*Task details:*
For the entries below, the expected answer is the line with "Four-way junction helicase", the line with "Mixed, incl. Oxidative", and every line between them, exactly as written, and nothing more.

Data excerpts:

Aromatic Compounds Degradation, B Ketoadipate pathway in Bacillus solani FJAT 18043
Subsystem of EMBL GEMs Bacillus solani FJAT 18043, a genome-scale metabolic model of Bacillus solani FJAT 18043. It holds 5 reactions and 3 genes.
The model file names no subsystems; reactions are grouped by the subsystem or pathway that their identifiers have in BiGG, VMH, KEGG or MetaCyc.

- O2 + Catechol -> 2 H+ + Cis,cis-Muconate in the cytosol. Catechol 1,2-dioxygenase; (EC 1.13.11.1), no gene assigned.
- H+ + Cis,cis-Muconate <-> Mucolactone in the cytosol. Muconate cycloisomerase (EC 5.5.1.1), encoded by WP_053477905.1 or WP_053479023.1.
- Mucolactone <-> 5-Oxo-4,5-dihydrofuran-2-acetate in the cytosol. Mucolactone isomerase (EC 5.3.3.4), no gene assigned.
- H2O + 5-Oxo-4,5-dihydrofuran-2-acetate -> H+ + 3-Oxoadipate in the cytosol. 3-oxoadipate enol-lactone hydrolase (EC 3.1.1.24), encoded by WP_053474679.1.
- Succinyl-CoA + 3-Oxoadipate -> 3-Oxoadipyl-CoA + Succinate in the cytosol. 3-oxoadipate CoA-transferase (EC 2.8.3.6), no gene assigned.
Clusters of the STRING functional association network
Organism: Providencia rettgeri

Arginine and proline metabolism: speF, paiA, bltD_1, speG_2, speB, bltD_3
Mixed, incl. Formyl-CoA:oxalate CoA-transferase, and Tellurite resistance protein TerB: APC10415.1, APC13687.1, APC13688.1, APC13689.1, recQ_1, APC14086.1, frc_2, APC14088.1, oxc, frc_3
Formyl-CoA:oxalate CoA-transferase, and TPP-binding domain containing protein HACL1-like: APC14086.1, frc_2, APC14088.1, oxc, frc_3
Mixed, incl. Tellurite resistance protein TerB, and Methionine transport: APC10415.1, APC13687.1, APC13688.1, APC13689.1, recQ_1
Mixed, incl. LysE type translocator, and Oxidative phosphorylation: cysJ_1, asnC, eamB_1, APC10284.1, yaaH, yrdA_3, ybgI, cydA, cydB, cydX, APC10854.1, APC10964.1, cydD, lrp_2, focA, ybbM, ybbL, APC11692.1, appB, appC, ydcR, leuE_1, lrp_3, dauA_1, APC11833.1, APC11866.1, APC11867.1, APC11868.1, APC11869.1, ygaZ, leuE_2, rhtC_1, rhtC_2, APC11952.1, APC12022.1, yvoA_1, APC12097.1, APC12098.1, dauA_2, APC12101.1, eamB_2, APC12344.1, sdcS_1, APC12423.1, leuE_3, APC12503.1, APC12504.1, iciA, APC12675.1, argO, clcA, glnR, APC12863.1, APC12864.1, can, rhtC_3, ydaF_3, yrdA_1, APC13873.1
Mixed, incl. LysE type translocator, and STAS domain: cysJ_1, asnC, eamB_1, APC10284.1, yaaH, yrdA_3, lrp_2, focA, leuE_1, lrp_3, dauA_1, APC11833.1, APC11866.1, APC11867.1, APC11868.1, APC11869.1, ygaZ, leuE_2, rhtC_1, rhtC_2, APC11952.1, APC12022.1, dauA_2, APC12101.1, eamB_2, APC12344.1, sdcS_1, APC12423.1, leuE_3, APC12503.1, APC12504.1, iciA, APC12675.1, argO, can, rhtC_3, ydaF_3, yrdA_1, APC13873.1
Mixed, incl. LysE type translocator, and AsnC-type HTH domain: cysJ_1, asnC, eamB_1, yaaH, lrp_2, leuE_1, lrp_3, APC11833.1, APC11866.1, APC11867.1, APC11868.1, APC11869.1, ygaZ, leuE_2, rhtC_1, rhtC_2, APC11952.1, eamB_2, APC12423.1, leuE_3, iciA, APC12675.1, argO, rhtC_3
LysE type translocator, and AsnC-type HTH domain: eamB_1, lrp_2, leuE_1, leuE_2, rhtC_1, rhtC_2, eamB_2, leuE_3, iciA, APC12675.1, argO, rhtC_3
LysE type translocator: eamB_1, leuE_1, rhtC_1, rhtC_2, eamB_2, leuE_3, rhtC_3
Mixed, incl. AzlC protein, and Branched-chain amino acid transport, AzlD: APC11866.1, APC11867.1, APC11868.1, APC11869.1, ygaZ
Four-way junction helicase activity, and Holliday junction resolvase complex: aspS, yebC, ruvC, ruvA, ruvB
Mixed, incl. STAS domain, and Bacterial transferase hexapeptide (six repeats): APC10284.1, yrdA_3, focA, dauA_1, APC12022.1, dauA_2, APC12101.1, APC12344.1, sdcS_1, can, ydaF_3, yrdA_1, APC13873.1
STAS domain, and Protein-tyrosine phosphatase-like: APC10284.1, dauA_1, APC12022.1, dauA_2, APC12101.1
Bacterial transferase hexapeptide (six repeats), and Aquaporin-like: yrdA_3, focA, can, ydaF_3, yrdA_1, APC13873.1
Mixed, incl. Oxidative phosphorylation, and Type 1 protein exporter: ybgI, cydA, cydB, cydX, APC10854.1, APC10964.1, cydD, ybbM, ybbL, APC11692.1, appB, appC, ydcR, yvoA_1, APC12097.1, APC12098.1, clcA, glnR, APC12863.1, APC12864.1
Mixed, incl. Chloride transport, and Protein of unknown function (DUF2798): APC10854.1, ybbM, ybbL, clcA, glnR, APC12863.1, APC12864.1
Cytochrome ubiquinol oxidase subunit 2, and Cytochrome ubiquinol oxidase subunit 1: cydA, cydB, APC10964.1, cydD, appB, appC
Mixed, incl. Binding-protein-dependent transport system inner membrane component, and Bacterial extracellular solute-binding proteins, family 5 Middle: fliY, yecS, glnM, dppA_1, dppB, dppC_1, oppD_1, oppF_1, appA_1, gsiC_1, dppC_2, oppD_2, oppF_2, glnQ, gltK_1, gltK_2, gltI, artM_1, artQ_1, artI, artP, APC11577.1, mntB_1, mntB_2, znuC_1, APC11581.1, emtA, gsiA_1, ddpD, sapC, sapB, dppA_2, APC11651.1, mppA, zinT, znuB, znuC_2, znuA, artM_2, artQ_2, glnH, oppF_3, oppD_3, oppC, oppB, oppA_1, oppA_2, ddpF, gsiA_2, dppC_3, gsiC_2, appA_2, pepA_1, lutR_2, oppF_4, oppD_4, gsiC_3, hbpA, APC13593.1
Mixed, incl. Peptide transmembrane transporter activity, and Oligopeptide/dipeptide ABC transporter, C-terminal: dppA_1, dppB, dppC_1, oppD_1, oppF_1, appA_1, gsiC_1, dppC_2, oppD_2, oppF_2, gsiA_1, ddpD, sapC, sapB, dppA_2, mppA, oppF_3, oppD_3, oppC, oppB, oppA_1, oppA_2, ddpF, gsiA_2, dppC_3, gsiC_2, appA_2, pepA_1, lutR_2, oppF_4, oppD_4, gsiC_3, hbpA, APC13593.1
Mixed, incl. Peptide transmembrane transporter activity, and Oligopeptide/dipeptide ABC transporter, C-terminal: dppA_1, dppB, dppC_1, oppD_1, oppF_1, appA_1, gsiC_1, dppC_2, oppD_2, oppF_2, gsiA_1, ddpD, sapC, sapB, dppA_2, mppA, oppF_3, oppD_3, oppC, oppB, oppA_1, oppA_2, ddpF, gsiA_2, dppC_3, gsiC_2, appA_2
Peptide transmembrane transporter activity, and Oligopeptide/dipeptide ABC transporter, C-terminal: dppA_1, dppB, dppC_1, oppD_1, oppF_1, gsiA_1, ddpD, sapC, sapB, dppA_2, mppA, oppF_3, oppD_3, oppC, oppB, oppA_1, oppA_2
Oligopeptide/dipeptide ABC transporter, C-terminal, and Peptide/nickel binding protein, MppA-type: dppA_1, dppB, dppC_1, oppD_1, oppF_1, mppA, oppF_3, oppD_3, oppC, oppB, oppA_1, oppA_2
DNA replication, and PP-loop family: dnaN, dnaB_1, holD, rnhA, dnaQ, holA, ssb_3, rnt, holE, holB, dnaX, tilS, APC13183.1, dnaE, rnhB, dnaG, holC, priA
Oligopeptide/dipeptide ABC transporter, C-terminal, and Oligopeptide transport permease C-like, N-terminal domain: oppF_3, oppD_3, oppC, oppB, oppA_1
Oligopeptide/dipeptide transporter, C-terminal region, and Oligopeptide transport permease C-like, N-terminal domain: dppA_1, dppB, dppC_1, oppD_1, oppF_1
DNA polymerase III complex, and Exonuclease domain in DNA-polymerase alpha and epsilon chain, ribonuclease T and other exonucleases: dnaN, holD, dnaQ, holA, rnt, holE, holB, dnaX, dnaE, holC
Cationic antimicrobial peptide (CAMP) resistance: gsiA_1, ddpD, sapC, sapB, dppA_2
Mixed, incl. Nickel cation transport, and Bacterial extracellular solute-binding proteins, family 5 Middle: appA_1, gsiC_1, dppC_2, oppD_2, oppF_2, ddpF, gsiA_2, dppC_3, gsiC_2, appA_2
Mixed, incl. Nickel cation transport, and Bacterial extracellular solute-binding proteins, family 5 Middle: appA_1, gsiC_1, dppC_2, oppD_2, oppF_2
Mixed, incl. Nickel cation transport, and ABC transporter type 1, GsiC-like, N-terminal domain: ddpF, gsiA_2, dppC_3, gsiC_2, appA_2
DNA polymerase III complex: dnaN, holA, holB, dnaX, dnaE
Mixed, incl. Peptidase M42, and ABC transporter type 1, GsiC-like, N-terminal domain: pepA_1, lutR_2, oppF_4, oppD_4, gsiC_3, hbpA
Mixed, incl. Amino acid ABC transporter, permease protein, 3-TM domain, and Bacterial periplasmic substrate-binding proteins: fliY, yecS, glnM, glnQ, gltK_1, gltK_2, gltI, artM_1, artQ_1, artI, artP, APC11577.1, mntB_1, mntB_2, znuC_1, APC11581.1, emtA, zinT, znuB, znuC_2, znuA, artM_2, artQ_2, glnH
Amino acid ABC transporter, permease protein, 3-TM domain, and Bacterial periplasmic substrate-binding proteins: fliY, yecS, glnM, glnQ, gltK_1, gltK_2, gltI, artM_1, artQ_1, artI, artP, artM_2, artQ_2, glnH
Amino acid ABC transporter, permease protein, 3-TM domain, and Ligand-gated channel activity: fliY, yecS, glnM, artM_2, artQ_2, glnH
ABC transporter, TroCD-like, and Adhesion lipoprotein: mntB_1, mntB_2, znuC_1, APC11581.1, zinT, znuB, znuC_2, znuA
Mixed, incl. MetI-like superfamily, and TOBE domain: APC10121.1, APC10122.1, APC10123.1, potA_1, potH, sugB, APC10127.1, sbp_1, nfi, APC10132.1, hupA, APC10134.1, fbpA, cysT_2, ugpC, yurK, potD, ydcV, potB, potA_2, phnV_1, pgtC, potA_3, phnX, phnW, phnR, phnS, phnT, phnU, phnV_2
Mixed, incl. Bacterial extracellular solute-binding protein, and TOBE domain: fbpA, cysT_2, ugpC, yurK, potD, ydcV, potB, potA_2, phnV_1, pgtC, potA_3, phnX, phnW, phnR, phnS, phnT, phnU, phnV_2
Ferric binding protein, and ABC-type ferric iron transporter activity: fbpA, cysT_2, ugpC, phnV_1, pgtC, potA_3
Mixed, incl. Organic phosphonate metabolic process, and Bacterial extracellular solute-binding protein: phnX, phnW, phnS, phnT, phnU, phnV_2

*Answer to this exercise:*
Four-way junction helicase activity, and Holliday junction resolvase complex: aspS, yebC, ruvC, ruvA, ruvB
Mixed, incl. STAS domain, and Bacterial transferase hexapeptide (six repeats): APC10284.1, yrdA_3, focA, dauA_1, APC12022.1, dauA_2, APC12101.1, APC12344.1, sdcS_1, can, ydaF_3, yrdA_1, APC13873.1
STAS domain, and Protein-tyrosine phosphatase-like: APC10284.1, dauA_1, APC12022.1, dauA_2, APC12101.1
Bacterial transferase hexapeptide (six repeats), and Aquaporin-like: yrdA_3, focA, can, ydaF_3, yrdA_1, APC13873.1
Mixed, incl. Oxidative phosphorylation, and Type 1 protein exporter: ybgI, cydA, cydB, cydX, APC10854.1, APC10964.1, cydD, ybbM, ybbL, APC11692.1, appB, appC, ydcR, yvoA_1, APC12097.1, APC12098.1, clcA, glnR, APC12863.1, APC12864.1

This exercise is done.